ACTION ITEM → Your response should reproduce every line of the entries that contains the word "sodium".

EXERCISE INPUT →
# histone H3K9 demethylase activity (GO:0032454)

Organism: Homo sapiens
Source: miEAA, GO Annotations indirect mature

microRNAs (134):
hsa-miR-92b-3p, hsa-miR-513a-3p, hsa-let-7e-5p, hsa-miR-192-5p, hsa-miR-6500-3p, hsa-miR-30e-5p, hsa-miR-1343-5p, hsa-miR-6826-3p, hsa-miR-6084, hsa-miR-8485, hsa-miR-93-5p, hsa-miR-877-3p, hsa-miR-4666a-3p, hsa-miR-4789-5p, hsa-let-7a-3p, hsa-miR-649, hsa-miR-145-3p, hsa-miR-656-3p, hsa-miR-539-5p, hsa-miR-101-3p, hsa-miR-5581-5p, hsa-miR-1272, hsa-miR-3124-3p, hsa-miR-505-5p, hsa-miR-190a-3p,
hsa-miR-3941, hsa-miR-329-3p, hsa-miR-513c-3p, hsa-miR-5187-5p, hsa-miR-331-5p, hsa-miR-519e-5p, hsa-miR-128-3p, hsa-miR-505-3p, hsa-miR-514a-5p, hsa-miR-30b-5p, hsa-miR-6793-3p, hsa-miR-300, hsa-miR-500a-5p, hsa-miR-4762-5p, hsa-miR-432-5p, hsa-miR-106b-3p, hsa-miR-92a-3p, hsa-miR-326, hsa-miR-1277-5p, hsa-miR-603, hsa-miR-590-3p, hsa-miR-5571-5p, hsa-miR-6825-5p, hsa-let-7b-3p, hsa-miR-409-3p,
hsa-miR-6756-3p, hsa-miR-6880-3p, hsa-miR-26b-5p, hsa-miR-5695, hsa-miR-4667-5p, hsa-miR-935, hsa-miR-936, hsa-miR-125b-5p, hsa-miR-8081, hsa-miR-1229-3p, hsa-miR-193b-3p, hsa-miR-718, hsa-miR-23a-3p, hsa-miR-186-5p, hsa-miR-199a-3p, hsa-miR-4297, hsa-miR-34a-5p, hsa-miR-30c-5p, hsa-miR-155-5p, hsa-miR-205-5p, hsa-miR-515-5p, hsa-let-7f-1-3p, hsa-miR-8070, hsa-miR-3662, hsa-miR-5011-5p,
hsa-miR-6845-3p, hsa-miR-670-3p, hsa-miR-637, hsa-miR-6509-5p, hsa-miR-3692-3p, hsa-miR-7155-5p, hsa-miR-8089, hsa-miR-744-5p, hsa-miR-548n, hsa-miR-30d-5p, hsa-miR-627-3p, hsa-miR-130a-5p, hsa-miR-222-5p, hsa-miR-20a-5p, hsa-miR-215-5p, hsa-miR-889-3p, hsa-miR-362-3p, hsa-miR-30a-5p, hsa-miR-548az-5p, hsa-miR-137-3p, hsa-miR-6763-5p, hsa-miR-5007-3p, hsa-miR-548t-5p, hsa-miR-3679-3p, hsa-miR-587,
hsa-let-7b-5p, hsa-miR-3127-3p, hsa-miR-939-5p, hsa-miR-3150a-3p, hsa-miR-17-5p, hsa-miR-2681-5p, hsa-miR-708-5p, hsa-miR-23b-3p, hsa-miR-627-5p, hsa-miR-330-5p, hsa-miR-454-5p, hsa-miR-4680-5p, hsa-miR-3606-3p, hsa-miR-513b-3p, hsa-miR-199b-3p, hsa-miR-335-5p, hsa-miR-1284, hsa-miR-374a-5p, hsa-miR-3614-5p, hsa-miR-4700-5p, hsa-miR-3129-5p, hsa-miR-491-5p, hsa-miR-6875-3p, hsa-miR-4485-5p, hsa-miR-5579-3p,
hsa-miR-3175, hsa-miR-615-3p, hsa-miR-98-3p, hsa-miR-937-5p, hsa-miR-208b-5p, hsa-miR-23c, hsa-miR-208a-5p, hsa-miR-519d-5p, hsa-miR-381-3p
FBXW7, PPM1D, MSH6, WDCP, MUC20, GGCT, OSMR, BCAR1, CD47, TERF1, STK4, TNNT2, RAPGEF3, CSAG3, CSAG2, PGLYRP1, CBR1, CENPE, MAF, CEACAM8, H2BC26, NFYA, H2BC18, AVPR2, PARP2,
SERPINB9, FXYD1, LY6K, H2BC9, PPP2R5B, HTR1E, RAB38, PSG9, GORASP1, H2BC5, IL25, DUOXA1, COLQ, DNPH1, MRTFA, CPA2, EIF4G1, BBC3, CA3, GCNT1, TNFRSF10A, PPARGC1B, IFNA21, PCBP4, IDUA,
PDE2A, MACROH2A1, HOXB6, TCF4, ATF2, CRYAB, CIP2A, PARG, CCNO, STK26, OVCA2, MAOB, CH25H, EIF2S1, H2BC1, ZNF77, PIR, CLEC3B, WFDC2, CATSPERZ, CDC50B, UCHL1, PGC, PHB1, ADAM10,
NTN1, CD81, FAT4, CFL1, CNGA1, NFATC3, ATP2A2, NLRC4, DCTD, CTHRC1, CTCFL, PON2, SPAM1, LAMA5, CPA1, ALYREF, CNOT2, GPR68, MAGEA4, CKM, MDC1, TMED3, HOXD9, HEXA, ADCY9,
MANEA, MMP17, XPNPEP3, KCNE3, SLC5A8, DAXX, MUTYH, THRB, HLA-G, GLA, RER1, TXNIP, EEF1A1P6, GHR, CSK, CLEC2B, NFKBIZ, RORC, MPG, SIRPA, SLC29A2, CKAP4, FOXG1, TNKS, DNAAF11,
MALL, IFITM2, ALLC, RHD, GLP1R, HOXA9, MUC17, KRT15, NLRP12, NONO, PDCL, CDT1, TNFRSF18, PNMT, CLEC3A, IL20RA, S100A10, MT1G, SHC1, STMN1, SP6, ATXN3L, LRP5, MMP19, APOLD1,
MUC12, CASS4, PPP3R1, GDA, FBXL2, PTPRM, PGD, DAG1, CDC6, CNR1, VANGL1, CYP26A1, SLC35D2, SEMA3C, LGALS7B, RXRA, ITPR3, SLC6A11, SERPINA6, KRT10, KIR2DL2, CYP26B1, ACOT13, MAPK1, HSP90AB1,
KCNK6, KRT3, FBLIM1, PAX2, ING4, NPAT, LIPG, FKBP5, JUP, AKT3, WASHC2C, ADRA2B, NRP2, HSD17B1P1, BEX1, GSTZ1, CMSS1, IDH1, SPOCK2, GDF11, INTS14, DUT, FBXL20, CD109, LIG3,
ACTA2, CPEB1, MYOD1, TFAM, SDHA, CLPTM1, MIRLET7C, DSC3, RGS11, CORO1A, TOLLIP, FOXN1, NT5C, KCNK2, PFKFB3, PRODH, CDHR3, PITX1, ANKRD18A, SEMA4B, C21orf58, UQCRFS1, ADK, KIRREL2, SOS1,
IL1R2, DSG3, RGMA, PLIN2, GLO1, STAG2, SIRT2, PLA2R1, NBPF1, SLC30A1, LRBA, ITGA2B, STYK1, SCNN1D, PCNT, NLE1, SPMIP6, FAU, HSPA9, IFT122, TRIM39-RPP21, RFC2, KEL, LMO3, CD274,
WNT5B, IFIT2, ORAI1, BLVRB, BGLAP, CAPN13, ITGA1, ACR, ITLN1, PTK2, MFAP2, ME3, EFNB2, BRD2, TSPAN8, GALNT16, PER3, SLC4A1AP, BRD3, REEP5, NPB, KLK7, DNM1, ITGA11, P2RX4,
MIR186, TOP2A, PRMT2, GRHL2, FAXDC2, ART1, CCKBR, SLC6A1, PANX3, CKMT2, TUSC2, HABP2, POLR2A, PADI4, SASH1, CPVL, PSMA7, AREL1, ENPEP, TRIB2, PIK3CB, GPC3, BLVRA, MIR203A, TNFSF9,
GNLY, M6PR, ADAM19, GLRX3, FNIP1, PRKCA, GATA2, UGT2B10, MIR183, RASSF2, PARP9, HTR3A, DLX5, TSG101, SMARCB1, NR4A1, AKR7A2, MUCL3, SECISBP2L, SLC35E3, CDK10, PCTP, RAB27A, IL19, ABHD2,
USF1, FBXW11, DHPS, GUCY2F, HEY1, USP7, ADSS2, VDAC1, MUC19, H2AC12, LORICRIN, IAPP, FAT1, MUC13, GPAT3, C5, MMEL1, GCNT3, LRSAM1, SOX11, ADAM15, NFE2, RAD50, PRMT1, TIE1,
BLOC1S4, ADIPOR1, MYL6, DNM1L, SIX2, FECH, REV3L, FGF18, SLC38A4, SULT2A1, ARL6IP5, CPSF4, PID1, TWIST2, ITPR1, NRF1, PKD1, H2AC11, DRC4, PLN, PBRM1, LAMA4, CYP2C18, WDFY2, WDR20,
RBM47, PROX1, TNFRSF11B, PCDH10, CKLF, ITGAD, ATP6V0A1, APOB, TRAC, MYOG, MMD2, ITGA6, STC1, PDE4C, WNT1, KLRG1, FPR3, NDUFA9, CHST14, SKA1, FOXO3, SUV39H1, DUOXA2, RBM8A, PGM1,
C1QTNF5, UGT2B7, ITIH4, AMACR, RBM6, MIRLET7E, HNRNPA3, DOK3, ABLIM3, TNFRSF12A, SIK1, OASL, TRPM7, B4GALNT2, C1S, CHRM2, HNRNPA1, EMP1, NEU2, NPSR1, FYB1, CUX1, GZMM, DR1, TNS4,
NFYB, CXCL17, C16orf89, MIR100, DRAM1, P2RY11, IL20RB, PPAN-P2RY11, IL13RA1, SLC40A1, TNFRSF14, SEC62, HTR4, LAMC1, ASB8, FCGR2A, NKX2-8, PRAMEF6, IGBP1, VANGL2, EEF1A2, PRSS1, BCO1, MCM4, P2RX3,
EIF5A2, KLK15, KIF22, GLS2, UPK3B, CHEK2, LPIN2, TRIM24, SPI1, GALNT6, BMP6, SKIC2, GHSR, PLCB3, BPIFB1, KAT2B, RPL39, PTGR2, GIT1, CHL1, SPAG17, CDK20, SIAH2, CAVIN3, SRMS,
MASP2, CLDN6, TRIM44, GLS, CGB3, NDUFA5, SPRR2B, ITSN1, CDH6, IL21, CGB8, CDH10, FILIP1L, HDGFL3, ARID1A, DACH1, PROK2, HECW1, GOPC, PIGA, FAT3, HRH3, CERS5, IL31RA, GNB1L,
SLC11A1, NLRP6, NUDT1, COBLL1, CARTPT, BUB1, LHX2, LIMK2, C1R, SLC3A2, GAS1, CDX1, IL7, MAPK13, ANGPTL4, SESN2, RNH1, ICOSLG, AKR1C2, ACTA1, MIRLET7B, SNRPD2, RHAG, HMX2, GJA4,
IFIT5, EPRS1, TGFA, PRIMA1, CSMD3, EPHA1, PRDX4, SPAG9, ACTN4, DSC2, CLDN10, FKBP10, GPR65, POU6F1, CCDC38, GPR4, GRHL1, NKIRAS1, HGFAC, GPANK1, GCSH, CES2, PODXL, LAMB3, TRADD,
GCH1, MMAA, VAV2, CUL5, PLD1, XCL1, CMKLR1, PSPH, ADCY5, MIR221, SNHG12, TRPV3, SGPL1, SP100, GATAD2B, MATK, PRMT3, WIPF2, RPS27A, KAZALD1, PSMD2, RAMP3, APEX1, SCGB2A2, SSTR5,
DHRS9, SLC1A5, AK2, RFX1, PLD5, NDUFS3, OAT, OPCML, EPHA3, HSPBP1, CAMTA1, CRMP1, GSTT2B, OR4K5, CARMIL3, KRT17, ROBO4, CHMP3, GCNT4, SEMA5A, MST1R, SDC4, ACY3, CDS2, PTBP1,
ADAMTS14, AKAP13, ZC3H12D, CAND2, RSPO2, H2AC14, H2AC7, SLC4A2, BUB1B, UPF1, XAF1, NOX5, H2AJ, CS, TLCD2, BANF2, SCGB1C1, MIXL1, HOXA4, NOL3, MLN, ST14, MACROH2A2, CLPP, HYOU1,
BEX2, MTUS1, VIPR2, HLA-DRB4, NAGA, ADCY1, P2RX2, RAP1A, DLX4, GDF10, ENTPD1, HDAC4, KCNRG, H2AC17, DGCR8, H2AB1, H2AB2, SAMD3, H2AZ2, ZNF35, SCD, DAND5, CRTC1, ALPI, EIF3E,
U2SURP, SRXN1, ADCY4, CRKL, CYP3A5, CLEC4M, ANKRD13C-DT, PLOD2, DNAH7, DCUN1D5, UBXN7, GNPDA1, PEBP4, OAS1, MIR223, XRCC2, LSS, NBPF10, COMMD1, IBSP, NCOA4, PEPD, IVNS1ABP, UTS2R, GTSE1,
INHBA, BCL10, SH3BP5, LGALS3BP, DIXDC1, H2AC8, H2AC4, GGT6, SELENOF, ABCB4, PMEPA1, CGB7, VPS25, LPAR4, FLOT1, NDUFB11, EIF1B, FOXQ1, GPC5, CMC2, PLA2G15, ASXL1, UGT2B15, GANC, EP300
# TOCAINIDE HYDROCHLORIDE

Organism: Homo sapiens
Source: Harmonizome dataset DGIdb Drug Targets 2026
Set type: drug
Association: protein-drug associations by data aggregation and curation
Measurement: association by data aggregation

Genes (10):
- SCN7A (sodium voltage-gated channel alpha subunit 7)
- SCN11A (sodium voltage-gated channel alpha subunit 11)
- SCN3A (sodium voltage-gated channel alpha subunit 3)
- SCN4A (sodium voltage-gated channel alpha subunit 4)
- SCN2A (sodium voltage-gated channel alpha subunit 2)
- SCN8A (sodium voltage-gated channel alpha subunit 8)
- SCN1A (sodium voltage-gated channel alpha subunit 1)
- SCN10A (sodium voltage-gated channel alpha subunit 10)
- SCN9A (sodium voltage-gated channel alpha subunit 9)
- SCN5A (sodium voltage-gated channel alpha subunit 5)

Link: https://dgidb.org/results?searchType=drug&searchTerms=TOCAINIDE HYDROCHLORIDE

EXERCISE OUTPUT →
- SCN7A (sodium voltage-gated channel alpha subunit 7)
- SCN11A (sodium voltage-gated channel alpha subunit 11)
- SCN3A (sodium voltage-gated channel alpha subunit 3)
- SCN4A (sodium voltage-gated channel alpha subunit 4)
- SCN2A (sodium voltage-gated channel alpha subunit 2)
- SCN8A (sodium voltage-gated channel alpha subunit 8)
- SCN1A (sodium voltage-gated channel alpha subunit 1)
- SCN10A (sodium voltage-gated channel alpha subunit 10)
- SCN9A (sodium voltage-gated channel alpha subunit 9)
- SCN5A (sodium voltage-gated channel alpha subunit 5)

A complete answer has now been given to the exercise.